▼▼▼

ATPase complex (ATPase complex [mitochondrial inner membrane])
Signalling relations curated in SPIKE. Organism: Homo sapiens.
Generated from Reactome ATPase_complex__mitochondrial_inner_membrane_1

- Complex with members: ATPase CF(0), ATP5PO, ATPase CF(1)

▲▲▲

Everything in the listing needs to appear again exactly.

Output ▸
ATPase complex (ATPase complex [mitochondrial inner membrane])
Signalling relations curated in SPIKE. Organism: Homo sapiens.
Generated from Reactome ATPase_complex__mitochondrial_inner_membrane_1

- Complex with members: ATPase CF(0), ATP5PO, ATPase CF(1)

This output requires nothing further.